The TARDIS Collector’s Corner: 10th Doctor’s Electronic Flight Control TARDIS

(An ongoing writing project in which I catalog and quantify my extensive TARDIS collection.) 

The 2008 Electronic Flight Control TARDIS (manufactured by Character Options) is quite possibly the finest TARDIS toy to date.  In fact, I’d say it’s my favorite TARDIS in my entire collection.  How come?  Cause it’s a lot like the TARDIS toys I literally dreamed about when I was a kid.

The Electronic Flight Control TARDIS arrived on the market shortly after David Tennant’s second Doctor Who Christmas Special, The Christmas Invasion, which followed his first year in the role.  It’s simply one of the most functional toys when it comes to its ability to replicate in play the sort of things the TARDIS prop is shown to do on the show.
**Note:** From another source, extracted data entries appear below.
THAP9 (THAP domain containing 9)
Homo sapiens, ChEA3 tissue library, skin

Content: genes co-expressed with the factor in samples of this tissue

Co-expressed genes (300):
DNAJA1P6, RP11-143H17.1, RP11-290P14.2, FTHL18P, ZNF572, RIMKLA, ATCAY, PCYT1B, RP11-10L12.2, ZNF724, PIPOX, ZNF253, KCNJ11, NOXRED1, RP11-651J20.1, MTF2, ZNF714, ZNF850, IGSF1, VASH2, NANOG, ZFP42, WNK3, MYOZ3, RPL23AP35,
PCDH11X, KRT19P3, ZNF738, GNG4, ZNF788P, LARP7, ZNF90, ZNF813, PRDM14, G2E3, FUT9, MSH2, LIN28B, JAKMIP2, ZNF17, CD200, ELOCP33, MSANTD3-TMEFF1, TUNAR, APELA, GULP1, AC010522.1, NR6A1, USP44, DRAXIN,
GABRB3, POLR3G, CNTNAP2, ZNF826P, AC092106.1, LIN28A, ZNF569, BNIP3P9, RP11-573M3.3, CHST6, IGF2BP3, CRIP3, BNIP3P16, RP11-447G11.1, ACVR2B, TMEM170A, RTBDN, AKR7L, SYNE4, TEX15, SALL4, DIRAS2, SANBR, GALNT17, RP5-1155K23.4,
RND2, CECR2, TMEM145, TET1, ARID3B, TERF1, AASS, TRIM6, ACOXL, DPPA2, MATK, PRPF38AP1, IGF2BP1, ZNF674, ZNF620, PIF1, NLN, ANKRD18CP, ZNF626, TRIM71, INTS2, NAP1L3, CALN1, ITGA2B, STRBP,
ADD2, TLCD3B, RPS16P8, OTX2, KNOP1, SNRPN, GPR63, VRTN, RP11-52B19.10, CHEK2, SEMA6B, CENPV, ZSCAN2, NR5A2, KLHL23, ASNSP3, JADE1, PIWIL2, PTBP2, RP11-712C19.1, WDR17, ZNF486, BUB1, ZNF525, ZIC5,
L1TD1, RAB3C, ZNF567, GPR82, DCP2, RIMS4, FAM124A, ZNF730, CAMKV, CHRNA5, TAFA4, FGFR4, KLKB1, DNAAF2, CRIPTO, COL9A1, RP11-339B9.1, UNC5D, UGP2, RASL10B, UTP11, TEDDM1, ADGRD2, ZNF678, GRID2,
ZNF260, PLAAT3, VWCE, ZNF681, SPATA1, E2F5, SYP, IGHVII-30-43, ZNF876P, DPPA4, SYT1, SINHCAF, CRIPTO3, STMND1, PROKR1, ACTG1P9, TNNI3, TUBD1, TMEM132B, RP11-586D19.1, PLA2G2C, ZNF485, TAF9, GTF2IP11, ZKSCAN7,
ZNF169, SLC39A10, RP11-569D9.5, IZUMO2, ZNF195, PTCD3, ZNF92, RP11-624J6.2, SALL2, CRYGEP, RP11-554D14.2, IL17RD, GRTP1, MTARC1, HMGB1P39, HSCB, AL133244.1, RAB11FIP4, RAB17, RP5-1198O20.5, ZSCAN10, BEND4, SNTG1, UNC13A, PSIP1,
DRC8, NMRK2, PAPOLG, SEPHS1, PBX1, H2BC6, C17orf75, SET, MLF1, TRIM24, TTK, DLGAP5, RP11-270M14.1, CASP16P, RPS6P20, ACTL6A, HLTF, AC110926.4, CCDC150, SLC2A3, NUP210P3, CATIP, ZNF551, NECTIN4-AS1, JMJD1C,
MIOX, ZNF107, KCNK3, CENPVL1, RP11-141O19.1, ZIC3, MTCO1P25, ZNF85, CCNB2, CEP135, CTD-2561J22.2, RPL5P2, RP1-217P22.2, DNMT3B, RP11-566K19.12, TRIM77BP, ADCY2, CEACAM22P, BUB1B, DET1, NUDT10, MAST1, MRPS11P1, ACTG1P20, LCA5L,
NAP1L6P, AC016712.1, LRRC34, LDHB, ZNF101, PHC1, SYT6, B3GALT1, ZIC2, HAUS1, MNAT1, ARHGAP8, ZNF345, TRIM36, AGMAT, GCNT2, MATR3, AL645728.1, RNF11P2, DSTNP2, ZG16, TTLL7, RP11-346I3.2, ELAVL2, ANKRD45,
ZDHHC22, HSPE1, SULT2A1, ANOS2P, SGO2, RSPH10B2, PLEKHD1, RP11-58E21.1, ESCO1, MIS18BP1, KCNG3, VENTXP4, AP000721.4, HSPE1P10, ZNF660, LRRC3B, KIF20A, RPL39L, KIAA1143, ABI2, PTGR2, KCNE3, CHEK1, SRSF7, SCG3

Let’s start with the sound effects, which recreate the TARDIS effects from the show in a number of variations.  When this battery powered toy is turned to the on position, you can place it on any flat surface, causing a button on the bottom of its base to be pressed which, in turn, causes the sound-chip inside to play TARDIS landing sounds.  Then, when you pick it up, it plays TARDIS dematerialization sounds.  That right there is worth the price of admission to me.  However, they’ve gone one better in that there are actually two variations for each sound effect: a quick emergency landing sound, an extended landing sound, as well as quick and extended versions of the take off effects.  And as the sounds play the lantern atop the TARDIS pulses in time, much the way it does on the show, turning off only after the landing sounds conclude, or continues to flash after the takeoff sounds conclude (as it does when the TARDIS is in flight).  The interior lights also turn on the glow from which can be seen through the windows on all four sides and will remain on until the circuit eventually times out and the whole thing shuts off to conserve battery power.  Similarly, the “Police Public Call Box” sign above each side also solidly illuminate.  The toy also has a smaller door set within the left side door which opens to reveal a phone.
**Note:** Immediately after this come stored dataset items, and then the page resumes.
# GOBP_DEOXYRIBONUCLEOSIDE_TRIPHOSPHATE_METABOLIC_PROCESS

Organism: Homo sapiens
Source: MSigDB 2026.2.Hs, GO biological process

deoxyribonucleoside triphosphate metabolic process

Members (13):
- CDADC1 (cytidine and dCMP deaminase domain containing 1)
- CMPK2 (cytidine/uridine monophosphate kinase 2)
- DCTPP1 (dCTP pyrophosphatase 1)
- DTYMK (deoxythymidylate kinase)
- DUT (deoxyuridine triphosphatase)
- GUK1 (guanylate kinase 1)
- ITPA (inosine triphosphatase)
- LINC03106 (long independently transcribed non-coding RNA 3106)
- NME3 (NME/NM23 nucleoside diphosphate kinase 3)
- NUDT15 (nudix hydrolase 15)
- NUDT16 (nudix hydrolase 16)
- SAMHD1 (SAM and HD domain containing deoxynucleoside triphosphate triphosphohydrolase 1)
- TYMS (thymidylate synthetase)

Exact source: GO:0009200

Another wickedly cool sound and light feature involves the doors.  Both doors swing inward and can lock into place, revealing the David Tennant TARDIS interior beyond across a short section of tiled floor.  When even one of the doors on this toy are opened (usually the right door, since the left door has a lip on it that doesn’t allow it to easily open unless the right door is opened first) the toy plays a sound effect of the throb of the TARDIS’s engines as well as pulses a light from the interior of the roof.  The design of this is also such that the “Police Public Call Box” lights are independent of the interior light (which is what illuminates the windows).

This is what I like to call clever design.  Someone put a lot of thought into getting the details right and it shows.  As I said early, I have actually dreamed of TARDIS toys that were not even quite this cool.

Another of the sound effect action features of the toy is a small round indention on the bottom of the TARDIS’s base, where a finger may be placed and the entire box spun on that pivot, with the other hand holding onto the lantern on top to do the spinning.  As it spins, a new sound effect can be heard, that of the TARDIS traveling through space.  At the time I assumed that this feature was meant to recreate the behavior of the TARDIS in that second Christmas special in which we were treated to a high speed traffic chase with the TARDIS chasing after an alien robot Santa driven taxi.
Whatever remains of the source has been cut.